(SUPPLIED RECORDS):
--------

Adenosine A2a receptor (ADORA2A)
Therapeutic Target Database, successful target

Gene: ADORA2A
Synonyms: Adenosine receptor A2a; ADORA2; A2a Adenosine receptor; A(2A) adenosine receptor
Class: GPCR rhodopsin
Function: The activity of this receptor is mediated by G proteins which activate adenylyl cyclase. Receptor for adenosine.

Drugs by highest clinical status
Approved: Istradefylline (modulator); Regadenoson (modulator); Caffeine (antagonist)
Phase 3: Tozadenant (antagonist); Binodenoson (agonist); Apadenoson (agonist)
Phase 2: MRE-0094 (agonist); SCH 420814 (antagonist); UK-432097 (agonist); AZD4635 (antagonist); BIIB014 (antagonist); Dexefaroxan (agonist); AMP-579 (modulator); Tonapofylline (inhibitor)
Phase 1/2: V81444 (antagonist); ATL-313 (agonist); PBF509 (antagonist); OPA-6566 (agonist); AB928 (antagonist)
Phase 1: GW-328267 (modulator); EOS100850; PBF-999; SCH-442416 (inhibitor); KF-17837 (inhibitor)
Discontinued in Phase 3: PF-1913539 (antagonist)
Discontinued in Phase 2: BVT-115959 (agonist)
Discontinued in Phase 1: T-62 (antagonist); Lu-AA47070 (antagonist)
Terminated: ARISTEROMYCIN (inhibitor); METRIFUDIL (inhibitor); ZM-241385 (inhibitor); METHYLTHIOADENOSINE (inhibitor)
Investigative: (E,E)-8-(4-Phenylbutadien-1-yl)caffeine (inhibitor); 1-amino-2,4-bis(phenylthio)anthracene-9,10-dione (inhibitor); 7-Allyl-1,3-dipropyl-3,7-dihydro-purine-2,6-dione (inhibitor); N-(7-methoxy-4-phenylbenzofuran-2-yl)acetamide (inhibitor); 1-amino-4-methoxyanthracene-9,10-dione (inhibitor); (S)-DHPA (inhibitor); (3-amino-5-bromobenzofuran-2-yl)(phenyl)methanone (inhibitor); 6-Furan-2-yl-9-phenethyl-9H-purin-2-ylamine (inhibitor); 1-Ethyl-3-methyl-3,7-dihydro-purine-2,6-dione (inhibitor); 1,3,7-Tripropyl-3,7-dihydro-purine-2,6-dione (inhibitor); 9-Butyl-9H-adenine (inhibitor); 1-amino-2-phenoxyanthracene-9,10-dione (inhibitor); LUF-5437 (inhibitor); 2-amino-3-(m-tolylamino)naphthalene-1,4-dione (inhibitor); 1,3-Diallyl-7-methyl-3,7-dihydro-purine-2,6-dione (inhibitor); (E,E)-8-[4-(3-Bromophenyl)butadien-1-yl]caffeine (inhibitor); N6-(4-hydroxybenzyl)adenine riboside (inhibitor); (E,E)-8-[4-(3-Chlorophenyl)butadien-1-yl]caffeine (inhibitor); 1,3,8-Trimethyl-3,7-dihydro-purine-2,6-dione (inhibitor); 5-Azido-6-benzyl-2-methyl-[1,8]naphthyridine (inhibitor); Methyl 7-methoxy-4-phenylbenzofuran-2-ylcarbamate (inhibitor); 7-Propyl-7H-adenine (inhibitor); 9-(3-Hydroxypropyl)-9H-adenine (inhibitor); 1-aminoanthracene-9,10-dione (inhibitor); 9-Phenylethyl-9H-adenine (inhibitor); 9-But-3-enyl-9H-adenine (inhibitor); (Z)-8-(3-chlorostyryl)caffeine (inhibitor); Phenyl 7-methoxy-4-phenylbenzofuran-2-ylcarbamate (inhibitor); 1-amino-4-chloroanthracene-9,10-dione (inhibitor); 6-Furan-2-yl-9-phenyl-9H-purin-2-ylamine (inhibitor); 1-Allyl-3,7-dimethyl-3,7-dihydro-purine-2,6-dione (inhibitor); 1,4-diaminoanthracene-9,10-dione (inhibitor); 1,3-Dibenzyl-3,7-dihydro-purine-2,6-dione (inhibitor); 3-Isopropyl-1-methyl-3,7-dihydro-purine-2,6-dione (inhibitor); (E,E)-8-[4-(3-Fluorophenyl)butadien-1-yl]caffeine (inhibitor); 1-Phenyl-3-(4-pyridin-2-yl-thiazol-2-yl)-urea (inhibitor); 9-(2-Hydroxyethyl)-9H-adenine (inhibitor); 8-Br-adenine (inhibitor); 9-Cyclopropyl-9H-adenine (inhibitor); N-(4-Pyridin-2-yl-thiazol-2-yl)-benzamide (inhibitor); 9-(2-Hydroxypropyl)-9H-adenine (inhibitor); 7-Allyl-1,3-dimethyl-3,7-dihydro-purine-2,6-dione (inhibitor); 9-BENZYL-9H-ADENINE (inhibitor); 9-Cycloheptyl-9H-adenine (inhibitor); MSX-3 (modulator); N-(3-Phenyl-[1,2,4]thiadiazol-5-yl)-benzamide (inhibitor); 7-Isopropyl-7H-adenine (inhibitor); 4-amino-2-p-tolylisoindoline-1,3-dione (inhibitor); 8-Bromo-9-phenylethyl-9H-adenine (inhibitor); 2-Amino-4,6-diphenyl-pyrimidin-5-carbonitrile (inhibitor); 9-(sec-Butyl)-9H-adenine (inhibitor); 6-(furan-2-yl)-9H-purin-2-amine (inhibitor); 4-Amino-2,6-diphenyl-pyrimidine-5-carbonitrile (inhibitor); 4-(ethylthio)-6-phenyl-1,3,5-triazin-2-amine (inhibitor); 3-Benzyl-7-methyl-[1,8]naphthyridin-4-ol (inhibitor); 9-Methyl-8-[1,2,3]triazol-2-yl-9H-purin-6-ylamine (inhibitor); 9-(3-nitrobenzyl)-6-(furan-2-yl)-9H-purin-2-amine (inhibitor); 9-Benzyl-8-bromo-9H-adenine (inhibitor); 2-p-tolyl-2H-pyrazolo[3,4-c]quinolin-4-amine (inhibitor); 9-Ethyl-9H-adenine (inhibitor)
Investigative: Phenyl(2-(trifluoromethyl)quinolin-4-yl)methanol (inhibitor); 9-Methyl-9H-adenine (inhibitor); N6-[(4-Nitro)-phenyl]-9-benzyl-2-phenyladenine (inhibitor); 2-m-tolyl-2H-pyrazolo[3,4-c]quinolin-4-amine (inhibitor); 2-amino-N-benzyl-6-phenyl-9H-purine-9-carboxamide (inhibitor); 2-Amino-4,6-di-thiophen-2-yl-nicotinonitrile (inhibitor); 2-ethyl-4-(furan-2-yl)thieno[3,2-d]pyrimidine (inhibitor); 9-(3-aminobenzyl)-6-(furan-2-yl)-9H-purin-2-amine (inhibitor); 2-amino-6-phenyl-4-p-tolylnicotinonitrile (inhibitor); 2-(3''-(benzoimidazole-1''-yl)ethyloxy)adenosine (inhibitor); 2-ethyl-4-(thiophen-2-yl)thieno[3,2-d]pyrimidine (inhibitor); 9-(4-nitrobenzyl)-6-(furan-2-yl)-9H-purin-2-amine (inhibitor); 2-(2-furyl)-6-(1H-pyrazol-1-yl)pyrimidin-4-amine (inhibitor); 2,6-Diphenyl-pyrimidin-4-ylamine (inhibitor); 3-Benzyl-7-methyl-[1,8]naphthyridine-4-thiol (inhibitor); 2-phenyl-2H-pyrazolo[3,4-c]quinolin-4-amine (inhibitor); 2-chloro-4-(thiophen-2-yl)thieno[3,2-d]pyrimidine (inhibitor); 1-Methyl-8-phenyl-3,7-dihydro-purine-2,6-dione (inhibitor); 2-Amino-6-phenyl-4-thiophen-2-yl-nicotinonitrile (inhibitor); 4-(thiazol-2-yl)thieno[3,2-d]pyrimidin-2-amine (inhibitor); 9-benzyl-6-(furan-2-yl)-9H-purin-2-amine (inhibitor); FR-166124 (inhibitor); SCH-63390 (inhibitor); N6-[(4-Amino)-phenyl]-9-benzyl-2-phenyladenine (inhibitor); CGS 21680 (agonist); 2-ethyl-4-(pyridin-2-yl)thieno[3,2-d]pyrimidine (inhibitor); 2-Amino-4-phenyl-6-thiophen-2-yl-nicotinonitrile (inhibitor); Kuanoniamine D (inhibitor); 2-Amino-4,6-diphenyl-nicotinonitrile (inhibitor); Cyclohexyl-(2-phenoxy-9H-purin-6-yl)-amine (inhibitor); 2-Amino-4,6-diphenyl-pyrimidine (inhibitor); 4-(furan-2-yl)thieno[3,2-d]pyrimidin-2-amine (inhibitor); 1,3-Diisobutyl-3,7-dihydro-purine-2,6-dione (inhibitor); 2-chloro-4-(thiazol-2-yl)thieno[3,2-d]pyrimidine (inhibitor); 4-(furan-2-yl)-7H-pyrrolo[2,3-d]pyrimidin-2-amine (inhibitor); PSB-09120 (inhibitor); 8-Bromo-9-(but-3-enyl)-9H-adenine (inhibitor); Alloxazine (inhibitor); 2-ethyl-4-(furan-3-yl)thieno[3,2-d]pyrimidine (inhibitor); 5-Butyl-8-phenyl-3H-[1,2,4]triazolo[5,1-i]purine (inhibitor); N-(2,6-diphenylpyrimidin-4-yl)-2-ethylbutyramide (inhibitor); 2-(3''-pyrrolylethyloxy)adenosine (inhibitor); N-(2,6-diphenylpyrimidin-4-yl)isobutyramide (inhibitor); 2,6-diphenyl-8-ethyl-1-deazapurine (inhibitor); 2,6-diphenyl-8-tButyl-1-deazapurine (inhibitor); 2-(hex-1-ynyl)-N6-methoxyadenosine (inhibitor); 8-Bromo-9-cyclohexyl-9H-adenine (inhibitor); 9-Ethyl-8-phenylethynyl-9H-purin-6-ylamine (inhibitor); N-(4,6-diphenylpyrimidin-2-yl)propionamide (inhibitor); 2-ethynyl-N6-methoxyadenosine (inhibitor); 8-Bromo-9-ethyl-9H-adenine (inhibitor); N*6*-Cyclohexyl-N*2*-phenyl-9H-purine-2,6-diamine (inhibitor); 2,6-dphenyl-8-propyl-1-deazapurine (inhibitor); 8-Bromo-9-propyl-9H-adenine (inhibitor); N-(2,6-diphenylpyrimidin-4-yl)propionamide (inhibitor); 2-(3''-(6''-chloro-indolyl)ethyloxy)adenosine (inhibitor); 1,3-Diethyl-3,7-dihydro-purine-2,6-dione (inhibitor); LUF-5433 (inhibitor); N6-methoxy-2-[(4-pyridinyl)ethynyl]adenosine (inhibitor); 2-(3''-(4''-bromo-indolyl)ethyloxy)adenosine (inhibitor)
Investigative: 1,3-Dipropyl-3,7-dihydro-purine-2,6-dione (inhibitor); N6-methoxy-2-phenylethynyladenosine (inhibitor); 5,7-dibromo-9H-pyrido[3,4-b]indol-6-ol (inhibitor); 9-Propyl-9H-adenine (inhibitor); PSB-0788 (inhibitor); 2-(3''-indolylethyloxy)adenosine (inhibitor); PD-115199 (inhibitor); 1,3-Diallyl-3,7-dihydro-purine-2,6-dione (inhibitor); 2-(4-hydroxypent-1-yl)-N6-methoxyadenosine (inhibitor); N-(2,6-diphenylpyrimidin-4-yl)-3-methylbutyramide (inhibitor); N-(2,6-diphenylpyrimidin-4-yl)butyramide (inhibitor); 2-tolyl-6-phenyl-9H-purine (inhibitor); 2-[(4-acetylphenyl)ethynyl]-N6-methoxyadenosine (inhibitor); Cyclohexyl-(2-phenylsulfanyl-9H-purin-6-yl)-amine (inhibitor); 1H-Imidazo[4,5-c]quinolin-4-ylamine HCl (inhibitor); LUF-5957 (inhibitor); 2-(3''-(5''-methoxy-indolyl)ethyloxy)adenosine (inhibitor); 2-(4-methyl-1H-benzo[d]imidazol-2-yl)quinoxaline (inhibitor); 9-Cyclobutyl-9H-adenine (inhibitor); PSB-601 (inhibitor); N6-methoxy-2-[(4-pentylphenyl)ethynyl]adenosine (inhibitor); 2-Cyclopentyl-1H-imidazo[4,5-c]quinolin-4-ylamine (inhibitor); 8-Phenyl-1-propyl-3,7-dihydro-purine-2,6-dione (inhibitor); N-(5-Benzoyl-4-phenylthiazol-2-yl)benzamide (inhibitor); 9-Cyclopentyl-9H-adenine (inhibitor); LUF-5767 (inhibitor); 9-Isopropyl-9H-adenine (inhibitor); 2-(5-cyano-1-pent-1-ynyl)-N6-methoxyadenosine (inhibitor); 2,6,8-triphenyl-9H-purine (inhibitor); 8-Bromo-9-(2,3-dihydroxypropyl)-9H-adenine (inhibitor); 1-METHYLXANTHINE (inhibitor); 2-Amino-4,6-di-furan-2-yl-nicotinonitrile (inhibitor); N6-methoxy-2-[(2-pyridinyl)ethynyl]adenosine (inhibitor); 2-(3''-(6''-bromo-indolyl)ethyloxy)adenosine (inhibitor); 2-(3''-(5''-iodo-indolyl)ethyloxy)adenosine (inhibitor); 2-(3''-(5''-fluoro-indolyl)ethyloxy)adenosine (inhibitor); 2,6-diphenyl-8-methyl-1-deazapurine (inhibitor); (2R,3S)-3-(6-Amino-purin-9-yl)-nonan-2-ol (inhibitor); 2-phenylpropoxyadenosine (inhibitor); 2-(2''-indolylethyloxy)adenosine (inhibitor); 2-[(4-fluorophenyl)ethynyl]-N6-methoxyadenosine (inhibitor); 2-(4-chlorophenyl)-6-phenyl-9H-purine (inhibitor); 2-(3''-(5''-bromo-indolyl)ethyloxy)adenosine (inhibitor); 2-Phenyl-1H-imidazo[4,5-c]quinolin-4-ylamine (inhibitor); LUF-5956 (inhibitor); N6-methoxy-2-[(4-methoxyphenyl)ethynyl]adenosine (inhibitor); 2,6-diphenyl-1-deazapurine (inhibitor); ST-1535 (inhibitor); GNF-PF-2700 (inhibitor); 2-(4-ethylthiobenzimidazol-2-yl)quinoxaline (inhibitor); 2-(3''-(5''-hydroxyindolyl)ethyloxy)adenosine (inhibitor); LUF-5417 (inhibitor); 2-Amino-4-furan-2-yl-6-phenyl-nicotinonitrile (inhibitor); 2-(6-amino-8-bromo-9H-purin-9-yl)ethanol (inhibitor); 2-(1H-benzo[d]imidazol-2-yl)quinoxaline (inhibitor); 2-(3''(5''-chloro-indolyl)ethyloxy)adenosine (inhibitor); N6-methoxy-2-[2-(trimethylsilyl)ethynyl]adenosine (inhibitor); 6-guanidino-2-(3''-indolylethyloxy)adenosine (inhibitor); 2-(3''(7''-bromo-indolyl)ethyloxy)adenosine (inhibitor); 8-Bromo-9-methyl-9H-adenine (inhibitor)
Investigative: 2,6-diphenyl-9H-purine (inhibitor); 9-Allyl-8-bromo-9H-adenine (inhibitor); 8-Bromo-9-(2-butyl)-9H-adenine (inhibitor); 1-Butyl-8-phenyl-3,7-dihydro-purine-2,6-dione (inhibitor); 2-Amino-6-furan-2-yl-4-phenyl-nicotinonitrile (inhibitor); (1H-Imidazo[4,5-c]quinolin-4-yl)-phenyl-amine HCl (inhibitor); 8-propyl-2,6-diphenyl-9H-purine (inhibitor); 8-Bromo-9-(2-hydroxypropyl)-9H-adenine (inhibitor); LUF-5962 (inhibitor); Isoguanosine (inhibitor); N6-methoxy-2-[(3-pyridinyl)ethynyl]-adenosine (inhibitor); Galangin (inhibitor); N-(2,6-diphenylpyrimidin-4-yl)acetamide (inhibitor); 5,7-diphenyl-3H-imidazo[4,5-b]pyridin-2-ol (inhibitor); 2,6-diphenyl-8-(1-ethylpropyl)-1-deazapurine (inhibitor); N-(2-(furan-2-yl)-3,4'-bipyridin-6-yl)acetamide (inhibitor); 3-noradamantyl-1,3-dipropylxanthine (inhibitor); 8-Bromo-9-cyclobutyl-9H-adenine (inhibitor); LUF-5978 (inhibitor); 8-Bromo-9-isopropyl-9H-adenine (inhibitor); 8-Bromo-9-cyclopentyl-9H-adenine (inhibitor); 8-bromo-9-isobutyl-9H-purin-6-amine (inhibitor); 8-Bromo-9-(3-hydroxypropyl)-9H-adenine (inhibitor); 2,5'-dichloro-5'-deoxy-N6-cyclopentyladenosine (inhibitor); N6-((+/-)-endo-norborn-2-yl)adenosine (inhibitor); [3H]OSIP339391 (inhibitor); [3H]NECA (inhibitor); R-N6-(phenylisopropyl)adenosine (inhibitor); Ethyl 5-benzoyl-4-phenylthiazol-2-ylcarbamate (inhibitor); 2-ethyl-4-(thiazol-2-yl)thieno[3,2-d]pyrimidine (inhibitor); [3H]CCPA (inhibitor); 8-PHENYL THEOPHYLLINE (inhibitor); LUF-5980 (inhibitor); SB-298 (inhibitor); LUF-5981 (inhibitor); 8-Bromo-9-(sec-butyl)-9H-adenine (inhibitor); GNF-PF-2224 (inhibitor); N6-CYCLOPENTYLADENOSINE (inhibitor); isobutylmethylxanthine (inhibitor); 4-(4-butylpiperidin-1-yl)-1-o-tolylbutan-1-one (inhibitor)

--------

Reproduce exactly the lines that run from the start of the records to the line with "Phase 3: Tozadenant", both included.

Adenosine A2a receptor (ADORA2A)
Therapeutic Target Database, successful target

Gene: ADORA2A
Synonyms: Adenosine receptor A2a; ADORA2; A2a Adenosine receptor; A(2A) adenosine receptor
Class: GPCR rhodopsin
Function: The activity of this receptor is mediated by G proteins which activate adenylyl cyclase. Receptor for adenosine.

Drugs by highest clinical status
Approved: Istradefylline (modulator); Regadenoson (modulator); Caffeine (antagonist)
Phase 3: Tozadenant (antagonist); Binodenoson (agonist); Apadenoson (agonist)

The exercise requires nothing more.